v7_tac125_gg_growth_bounds (mdziurzynski/tac125_to_pytfa): Glycerolipid metabolism
Organism: an organism or community that the file does not name
8 reactions and 9 genes.
The model file names no subsystems; reactions are grouped by the subsystem or pathway that their identifiers have in BiGG, VMH, KEGG or MetaCyc.

- ATP + Glycerol -> ADP + Glycerol-3-phosphate in the cytosol. ATP:glycerol 3-phosphotransferase (EC 2.7.1.30), encoded by PSHA_RS00955 or PSHA_RS17485.
- Glycerol-3-phosphate + Acyl-CoA <-> CoA + 1-Acyl-sn-glycerol 3-phosphate in the cytosol. acyl-CoA:sn-glycerol-3-phosphate 1-O-acyltransferase (EC 2.3.1.15), encoded by PSHA_RS12720.
- Acyl-CoA + 1-Acyl-sn-glycerol 3-phosphate <-> CoA + 1,2-diacyl-sn-glycerol 3-phosphate in the cytosol. 1-acylglycerol-3-phosphate O-acyltransferase (EC 2.3.1.51), encoded by PSHA_RS12720.
- ATP + 1,2-Diacyl-sn-glycerol <-> ADP + 1,2-diacyl-sn-glycerol 3-phosphate in the cytosol. ATP:1,2-diacylglycerol 3-phosphotransferase (EC 2.7.1.107), encoded by PSHA_RS13685.
- H2O + 1,2-diacyl-sn-glycerol 3-phosphate -> H+ + Phosphate + 1,2-Diacyl-sn-glycerol in the cytosol. 1,2-Diacyl-sn-glycerol 3-phosphate phosphohydrolase (EC 3.1.3.4, 3.1.3.81), encoded by GapFill.
- NAD + Glycerol <-> NADH + H+ + D-Glyceraldehyde in the cytosol. Glycerol:NAD+ oxidoreductase (EC 1.1.1.2), encoded by PSHA_RS10895 or PSHA_RS07330 or PSHA_RS17295.
- H2O + NAD + D-Glyceraldehyde <-> NADH + 2 H+ + Glycerate in the cytosol. D-Glyceraldehyde:NAD+ oxidoreductase (EC 1.2.1.3), encoded by PSHA_RS15910.
- Myristoyl-CoA + octadenoyl-acp <-> Triglyceride in the cytosol. Triacylglycerol synthesis (EC 2.3.1.20), encoded by GapFill.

§ **Try it**: Scan the material above for the string "Glyceraldehyde" and report each line where you find it.

§ **Response**:
- NAD + Glycerol <-> NADH + H+ + D-Glyceraldehyde in the cytosol. Glycerol:NAD+ oxidoreductase (EC 1.1.1.2), encoded by PSHA_RS10895 or PSHA_RS07330 or PSHA_RS17295.
- H2O + NAD + D-Glyceraldehyde <-> NADH + 2 H+ + Glycerate in the cytosol. D-Glyceraldehyde:NAD+ oxidoreductase (EC 1.2.1.3), encoded by PSHA_RS15910.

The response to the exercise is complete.